Show every line of the data that includes the word "score".

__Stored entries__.
-*-*-

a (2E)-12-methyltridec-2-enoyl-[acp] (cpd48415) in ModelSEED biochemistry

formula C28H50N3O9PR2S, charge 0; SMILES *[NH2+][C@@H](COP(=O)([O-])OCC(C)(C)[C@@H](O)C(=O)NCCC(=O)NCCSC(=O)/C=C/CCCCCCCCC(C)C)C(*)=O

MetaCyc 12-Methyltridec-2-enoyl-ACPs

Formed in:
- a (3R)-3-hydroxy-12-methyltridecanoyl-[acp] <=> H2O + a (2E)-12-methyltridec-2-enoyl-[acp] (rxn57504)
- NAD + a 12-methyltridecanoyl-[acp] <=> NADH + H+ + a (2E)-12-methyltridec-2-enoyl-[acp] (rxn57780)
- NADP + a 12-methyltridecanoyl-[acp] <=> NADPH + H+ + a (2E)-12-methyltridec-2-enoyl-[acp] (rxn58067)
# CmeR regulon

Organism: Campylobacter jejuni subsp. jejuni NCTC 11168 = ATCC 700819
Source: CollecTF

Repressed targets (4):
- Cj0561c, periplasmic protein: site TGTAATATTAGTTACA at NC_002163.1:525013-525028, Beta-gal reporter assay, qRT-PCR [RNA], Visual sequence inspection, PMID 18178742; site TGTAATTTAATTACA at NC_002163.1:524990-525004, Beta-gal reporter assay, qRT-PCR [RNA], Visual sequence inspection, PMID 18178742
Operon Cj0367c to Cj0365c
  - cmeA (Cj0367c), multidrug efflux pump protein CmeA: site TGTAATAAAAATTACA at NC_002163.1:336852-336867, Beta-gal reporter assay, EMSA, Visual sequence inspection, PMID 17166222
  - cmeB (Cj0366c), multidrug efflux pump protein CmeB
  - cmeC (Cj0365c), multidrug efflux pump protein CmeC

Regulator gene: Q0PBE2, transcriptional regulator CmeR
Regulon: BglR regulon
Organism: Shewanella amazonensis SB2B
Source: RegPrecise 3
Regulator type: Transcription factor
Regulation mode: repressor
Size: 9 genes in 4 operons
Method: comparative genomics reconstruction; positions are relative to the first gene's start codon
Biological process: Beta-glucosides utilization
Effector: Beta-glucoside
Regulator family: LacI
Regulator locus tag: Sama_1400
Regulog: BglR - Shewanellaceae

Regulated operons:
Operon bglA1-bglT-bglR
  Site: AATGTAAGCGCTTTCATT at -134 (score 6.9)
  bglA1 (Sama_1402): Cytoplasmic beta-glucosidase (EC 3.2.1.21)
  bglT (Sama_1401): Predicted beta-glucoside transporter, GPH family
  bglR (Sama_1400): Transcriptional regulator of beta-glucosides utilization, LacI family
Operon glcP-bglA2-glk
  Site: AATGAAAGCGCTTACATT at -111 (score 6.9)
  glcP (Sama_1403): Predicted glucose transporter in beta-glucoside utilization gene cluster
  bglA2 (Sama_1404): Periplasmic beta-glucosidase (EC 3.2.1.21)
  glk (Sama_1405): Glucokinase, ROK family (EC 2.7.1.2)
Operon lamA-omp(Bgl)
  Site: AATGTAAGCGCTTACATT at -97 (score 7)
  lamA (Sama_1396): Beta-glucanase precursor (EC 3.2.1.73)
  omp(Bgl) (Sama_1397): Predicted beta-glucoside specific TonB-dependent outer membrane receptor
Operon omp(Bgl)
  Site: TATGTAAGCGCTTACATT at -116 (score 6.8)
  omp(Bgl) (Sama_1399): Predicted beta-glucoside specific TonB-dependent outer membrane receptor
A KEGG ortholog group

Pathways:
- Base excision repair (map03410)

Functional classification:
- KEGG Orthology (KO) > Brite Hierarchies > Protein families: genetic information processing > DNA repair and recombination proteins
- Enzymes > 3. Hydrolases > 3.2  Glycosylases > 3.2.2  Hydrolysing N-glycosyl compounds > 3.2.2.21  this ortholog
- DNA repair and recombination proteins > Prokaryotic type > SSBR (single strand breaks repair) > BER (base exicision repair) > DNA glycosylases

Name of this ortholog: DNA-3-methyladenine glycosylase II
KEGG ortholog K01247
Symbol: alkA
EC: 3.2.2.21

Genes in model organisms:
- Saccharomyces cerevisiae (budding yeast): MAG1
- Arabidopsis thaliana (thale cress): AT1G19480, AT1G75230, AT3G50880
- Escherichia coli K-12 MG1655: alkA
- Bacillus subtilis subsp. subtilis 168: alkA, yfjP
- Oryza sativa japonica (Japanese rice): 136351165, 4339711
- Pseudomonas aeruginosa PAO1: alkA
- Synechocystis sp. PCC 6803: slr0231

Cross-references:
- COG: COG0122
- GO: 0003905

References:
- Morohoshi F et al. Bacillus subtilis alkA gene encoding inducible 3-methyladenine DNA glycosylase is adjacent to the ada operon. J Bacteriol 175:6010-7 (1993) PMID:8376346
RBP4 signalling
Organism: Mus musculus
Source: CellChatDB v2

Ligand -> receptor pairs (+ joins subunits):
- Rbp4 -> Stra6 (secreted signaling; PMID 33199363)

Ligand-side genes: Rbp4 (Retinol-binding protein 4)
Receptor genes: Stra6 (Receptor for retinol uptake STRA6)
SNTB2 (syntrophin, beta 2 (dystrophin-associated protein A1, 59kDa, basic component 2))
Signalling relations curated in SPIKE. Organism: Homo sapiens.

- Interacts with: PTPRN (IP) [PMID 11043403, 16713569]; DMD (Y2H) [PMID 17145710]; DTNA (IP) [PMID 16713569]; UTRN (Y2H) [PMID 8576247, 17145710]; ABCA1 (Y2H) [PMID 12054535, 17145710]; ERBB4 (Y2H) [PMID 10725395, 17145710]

-*-*-

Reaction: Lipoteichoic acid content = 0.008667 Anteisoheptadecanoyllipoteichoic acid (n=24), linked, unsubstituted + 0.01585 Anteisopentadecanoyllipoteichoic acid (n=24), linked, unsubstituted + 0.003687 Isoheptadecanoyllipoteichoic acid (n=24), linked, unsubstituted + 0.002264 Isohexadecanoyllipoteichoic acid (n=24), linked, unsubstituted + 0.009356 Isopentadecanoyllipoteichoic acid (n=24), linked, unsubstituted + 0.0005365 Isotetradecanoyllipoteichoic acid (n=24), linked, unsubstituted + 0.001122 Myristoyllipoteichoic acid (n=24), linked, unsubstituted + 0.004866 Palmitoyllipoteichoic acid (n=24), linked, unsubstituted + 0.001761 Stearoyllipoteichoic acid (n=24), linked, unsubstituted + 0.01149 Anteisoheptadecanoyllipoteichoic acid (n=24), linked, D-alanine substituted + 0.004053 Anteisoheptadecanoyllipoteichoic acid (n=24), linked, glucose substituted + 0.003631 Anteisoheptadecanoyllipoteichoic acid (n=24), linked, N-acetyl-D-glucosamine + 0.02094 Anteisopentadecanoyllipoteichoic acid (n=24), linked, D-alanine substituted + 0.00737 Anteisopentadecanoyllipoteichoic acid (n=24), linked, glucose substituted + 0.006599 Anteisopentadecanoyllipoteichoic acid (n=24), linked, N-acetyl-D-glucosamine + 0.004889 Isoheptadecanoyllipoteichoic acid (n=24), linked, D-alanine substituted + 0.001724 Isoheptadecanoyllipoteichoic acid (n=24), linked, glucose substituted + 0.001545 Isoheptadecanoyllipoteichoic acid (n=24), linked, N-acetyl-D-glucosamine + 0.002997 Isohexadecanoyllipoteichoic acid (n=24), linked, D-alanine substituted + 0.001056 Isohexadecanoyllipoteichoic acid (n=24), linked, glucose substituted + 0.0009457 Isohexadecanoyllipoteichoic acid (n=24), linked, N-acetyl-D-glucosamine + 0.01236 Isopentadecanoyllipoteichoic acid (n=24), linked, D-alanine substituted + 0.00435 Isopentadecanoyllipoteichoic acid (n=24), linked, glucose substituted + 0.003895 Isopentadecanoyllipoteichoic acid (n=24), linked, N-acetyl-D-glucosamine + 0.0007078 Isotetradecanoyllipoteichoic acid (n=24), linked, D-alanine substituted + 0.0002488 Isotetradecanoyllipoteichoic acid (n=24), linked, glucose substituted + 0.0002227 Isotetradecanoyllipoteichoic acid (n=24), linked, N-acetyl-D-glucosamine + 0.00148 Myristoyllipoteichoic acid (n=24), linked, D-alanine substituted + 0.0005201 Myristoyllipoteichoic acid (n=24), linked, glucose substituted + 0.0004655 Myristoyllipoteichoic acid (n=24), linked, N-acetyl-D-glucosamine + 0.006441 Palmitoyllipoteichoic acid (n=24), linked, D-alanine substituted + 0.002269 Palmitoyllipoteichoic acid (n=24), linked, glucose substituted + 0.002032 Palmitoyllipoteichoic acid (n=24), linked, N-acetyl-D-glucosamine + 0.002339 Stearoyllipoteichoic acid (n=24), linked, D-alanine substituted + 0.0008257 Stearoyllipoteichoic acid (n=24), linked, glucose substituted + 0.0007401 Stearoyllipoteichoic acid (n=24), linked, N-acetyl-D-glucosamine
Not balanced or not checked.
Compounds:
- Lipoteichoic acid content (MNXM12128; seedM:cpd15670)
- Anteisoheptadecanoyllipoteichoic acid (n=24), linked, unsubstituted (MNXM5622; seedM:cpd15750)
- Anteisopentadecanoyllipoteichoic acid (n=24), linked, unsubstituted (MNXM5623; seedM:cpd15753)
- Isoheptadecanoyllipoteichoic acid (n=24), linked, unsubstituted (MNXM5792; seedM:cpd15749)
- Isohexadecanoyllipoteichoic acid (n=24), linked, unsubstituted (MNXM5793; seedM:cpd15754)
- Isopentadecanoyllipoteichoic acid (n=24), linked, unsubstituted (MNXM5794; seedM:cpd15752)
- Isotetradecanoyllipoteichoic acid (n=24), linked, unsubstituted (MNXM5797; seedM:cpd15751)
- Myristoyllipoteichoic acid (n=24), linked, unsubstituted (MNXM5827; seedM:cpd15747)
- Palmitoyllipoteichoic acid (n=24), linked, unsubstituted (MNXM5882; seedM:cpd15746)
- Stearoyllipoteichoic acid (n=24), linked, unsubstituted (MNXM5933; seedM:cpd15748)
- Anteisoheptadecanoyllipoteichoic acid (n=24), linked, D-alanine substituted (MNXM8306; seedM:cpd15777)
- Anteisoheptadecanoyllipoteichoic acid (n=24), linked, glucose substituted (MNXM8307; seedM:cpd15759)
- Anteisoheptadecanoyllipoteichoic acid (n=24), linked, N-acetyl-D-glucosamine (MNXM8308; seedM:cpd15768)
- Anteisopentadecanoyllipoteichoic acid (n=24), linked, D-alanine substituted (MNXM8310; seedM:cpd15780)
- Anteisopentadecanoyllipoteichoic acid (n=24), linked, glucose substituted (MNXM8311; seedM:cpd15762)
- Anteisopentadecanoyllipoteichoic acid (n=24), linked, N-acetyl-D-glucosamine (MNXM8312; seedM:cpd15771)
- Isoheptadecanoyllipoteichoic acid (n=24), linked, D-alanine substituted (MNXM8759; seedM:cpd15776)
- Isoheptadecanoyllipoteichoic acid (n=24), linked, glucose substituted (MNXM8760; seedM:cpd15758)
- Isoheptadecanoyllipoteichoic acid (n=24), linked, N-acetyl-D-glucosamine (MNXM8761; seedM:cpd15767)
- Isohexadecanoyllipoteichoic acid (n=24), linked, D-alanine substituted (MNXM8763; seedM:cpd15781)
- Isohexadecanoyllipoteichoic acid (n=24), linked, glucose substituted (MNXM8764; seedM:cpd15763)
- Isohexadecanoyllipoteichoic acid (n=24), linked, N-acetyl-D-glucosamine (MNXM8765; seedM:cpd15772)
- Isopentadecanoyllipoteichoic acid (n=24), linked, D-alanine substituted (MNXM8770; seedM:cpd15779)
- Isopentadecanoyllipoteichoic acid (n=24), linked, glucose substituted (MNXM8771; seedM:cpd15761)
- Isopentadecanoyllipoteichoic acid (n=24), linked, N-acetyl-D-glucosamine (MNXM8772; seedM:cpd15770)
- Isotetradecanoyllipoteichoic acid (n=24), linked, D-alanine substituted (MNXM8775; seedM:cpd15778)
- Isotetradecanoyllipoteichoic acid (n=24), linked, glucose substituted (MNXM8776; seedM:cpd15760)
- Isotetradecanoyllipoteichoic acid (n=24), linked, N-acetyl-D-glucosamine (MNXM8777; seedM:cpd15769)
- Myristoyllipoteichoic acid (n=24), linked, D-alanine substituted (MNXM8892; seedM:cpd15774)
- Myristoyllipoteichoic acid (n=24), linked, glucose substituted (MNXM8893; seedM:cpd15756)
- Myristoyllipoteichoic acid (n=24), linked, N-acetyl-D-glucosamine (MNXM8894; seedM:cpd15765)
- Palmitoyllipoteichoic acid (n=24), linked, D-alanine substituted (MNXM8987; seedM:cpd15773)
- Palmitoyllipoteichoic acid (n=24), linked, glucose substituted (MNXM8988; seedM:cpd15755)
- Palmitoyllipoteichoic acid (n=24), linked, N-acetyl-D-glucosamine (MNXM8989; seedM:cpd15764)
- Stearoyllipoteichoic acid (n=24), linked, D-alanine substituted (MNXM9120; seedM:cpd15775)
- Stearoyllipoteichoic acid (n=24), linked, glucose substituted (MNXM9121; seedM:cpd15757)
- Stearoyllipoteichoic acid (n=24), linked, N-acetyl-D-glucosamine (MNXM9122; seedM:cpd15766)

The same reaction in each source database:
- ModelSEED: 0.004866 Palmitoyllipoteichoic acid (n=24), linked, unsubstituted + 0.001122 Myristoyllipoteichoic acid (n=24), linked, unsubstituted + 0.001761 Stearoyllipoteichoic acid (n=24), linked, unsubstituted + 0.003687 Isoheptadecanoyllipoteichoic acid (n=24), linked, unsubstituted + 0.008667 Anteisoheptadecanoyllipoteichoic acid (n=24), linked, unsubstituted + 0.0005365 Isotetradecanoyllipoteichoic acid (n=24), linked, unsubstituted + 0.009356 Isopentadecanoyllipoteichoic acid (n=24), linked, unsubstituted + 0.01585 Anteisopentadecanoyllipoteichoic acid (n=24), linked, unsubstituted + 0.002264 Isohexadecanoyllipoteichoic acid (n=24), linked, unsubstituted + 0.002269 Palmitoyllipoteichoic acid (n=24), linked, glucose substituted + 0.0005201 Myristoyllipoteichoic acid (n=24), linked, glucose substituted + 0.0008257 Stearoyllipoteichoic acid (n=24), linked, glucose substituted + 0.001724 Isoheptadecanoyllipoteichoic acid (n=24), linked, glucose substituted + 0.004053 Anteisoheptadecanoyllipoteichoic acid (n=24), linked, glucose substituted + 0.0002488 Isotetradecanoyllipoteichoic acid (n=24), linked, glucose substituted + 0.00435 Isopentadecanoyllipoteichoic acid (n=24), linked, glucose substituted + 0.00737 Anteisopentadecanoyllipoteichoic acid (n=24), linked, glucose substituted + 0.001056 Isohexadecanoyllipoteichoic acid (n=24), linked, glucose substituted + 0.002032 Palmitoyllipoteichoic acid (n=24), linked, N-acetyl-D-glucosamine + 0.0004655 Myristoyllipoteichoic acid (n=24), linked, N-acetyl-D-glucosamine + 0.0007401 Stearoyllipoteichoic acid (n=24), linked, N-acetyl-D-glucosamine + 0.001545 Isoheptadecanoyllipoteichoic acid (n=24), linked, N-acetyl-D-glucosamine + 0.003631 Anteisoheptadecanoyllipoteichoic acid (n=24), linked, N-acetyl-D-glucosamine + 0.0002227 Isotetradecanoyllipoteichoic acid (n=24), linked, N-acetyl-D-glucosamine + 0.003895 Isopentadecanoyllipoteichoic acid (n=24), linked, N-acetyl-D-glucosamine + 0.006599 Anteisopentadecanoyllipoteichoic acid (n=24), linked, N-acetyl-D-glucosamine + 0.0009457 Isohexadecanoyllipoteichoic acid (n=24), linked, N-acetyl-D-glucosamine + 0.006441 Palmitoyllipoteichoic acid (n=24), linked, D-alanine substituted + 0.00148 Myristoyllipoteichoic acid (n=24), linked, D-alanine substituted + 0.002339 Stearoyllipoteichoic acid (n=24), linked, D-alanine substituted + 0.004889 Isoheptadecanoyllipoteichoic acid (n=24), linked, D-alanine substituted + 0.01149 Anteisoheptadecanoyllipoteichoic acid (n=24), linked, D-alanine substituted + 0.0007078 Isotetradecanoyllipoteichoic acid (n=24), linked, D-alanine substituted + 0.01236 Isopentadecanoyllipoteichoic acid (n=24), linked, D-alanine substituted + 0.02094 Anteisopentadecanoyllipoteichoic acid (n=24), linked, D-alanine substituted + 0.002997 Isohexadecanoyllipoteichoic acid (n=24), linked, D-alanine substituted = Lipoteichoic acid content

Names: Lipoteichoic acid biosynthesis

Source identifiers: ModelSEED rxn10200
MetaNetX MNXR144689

-*-*-

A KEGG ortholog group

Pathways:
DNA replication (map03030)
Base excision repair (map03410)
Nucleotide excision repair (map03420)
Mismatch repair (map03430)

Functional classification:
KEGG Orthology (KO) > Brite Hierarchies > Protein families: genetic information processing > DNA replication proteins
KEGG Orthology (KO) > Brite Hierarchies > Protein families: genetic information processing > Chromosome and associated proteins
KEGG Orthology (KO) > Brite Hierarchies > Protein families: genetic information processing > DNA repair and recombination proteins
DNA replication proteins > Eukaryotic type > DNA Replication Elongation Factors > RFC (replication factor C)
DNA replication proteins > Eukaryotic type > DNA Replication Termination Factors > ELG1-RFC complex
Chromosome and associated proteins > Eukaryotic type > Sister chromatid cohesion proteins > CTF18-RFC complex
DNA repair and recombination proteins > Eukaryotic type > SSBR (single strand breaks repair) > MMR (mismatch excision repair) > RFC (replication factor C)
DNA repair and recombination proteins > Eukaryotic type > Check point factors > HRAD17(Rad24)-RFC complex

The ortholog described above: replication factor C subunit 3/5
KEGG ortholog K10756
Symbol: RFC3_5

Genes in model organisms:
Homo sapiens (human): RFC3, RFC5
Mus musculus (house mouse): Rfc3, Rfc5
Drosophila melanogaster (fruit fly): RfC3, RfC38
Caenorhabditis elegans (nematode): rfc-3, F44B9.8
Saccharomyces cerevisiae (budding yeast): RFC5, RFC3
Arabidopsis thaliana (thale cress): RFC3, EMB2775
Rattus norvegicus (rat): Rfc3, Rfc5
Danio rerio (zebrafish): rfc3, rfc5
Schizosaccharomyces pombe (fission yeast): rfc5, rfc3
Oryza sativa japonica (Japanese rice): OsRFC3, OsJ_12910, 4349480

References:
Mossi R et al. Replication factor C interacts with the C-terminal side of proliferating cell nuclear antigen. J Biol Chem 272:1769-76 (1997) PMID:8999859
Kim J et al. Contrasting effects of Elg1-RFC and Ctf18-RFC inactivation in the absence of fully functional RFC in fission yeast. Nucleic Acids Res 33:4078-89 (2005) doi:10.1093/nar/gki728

-*-*-

__Solution below__.
  Site: AATGTAAGCGCTTTCATT at -134 (score 6.9)
  Site: AATGAAAGCGCTTACATT at -111 (score 6.9)
  Site: AATGTAAGCGCTTACATT at -97 (score 7)
  Site: TATGTAAGCGCTTACATT at -116 (score 6.8)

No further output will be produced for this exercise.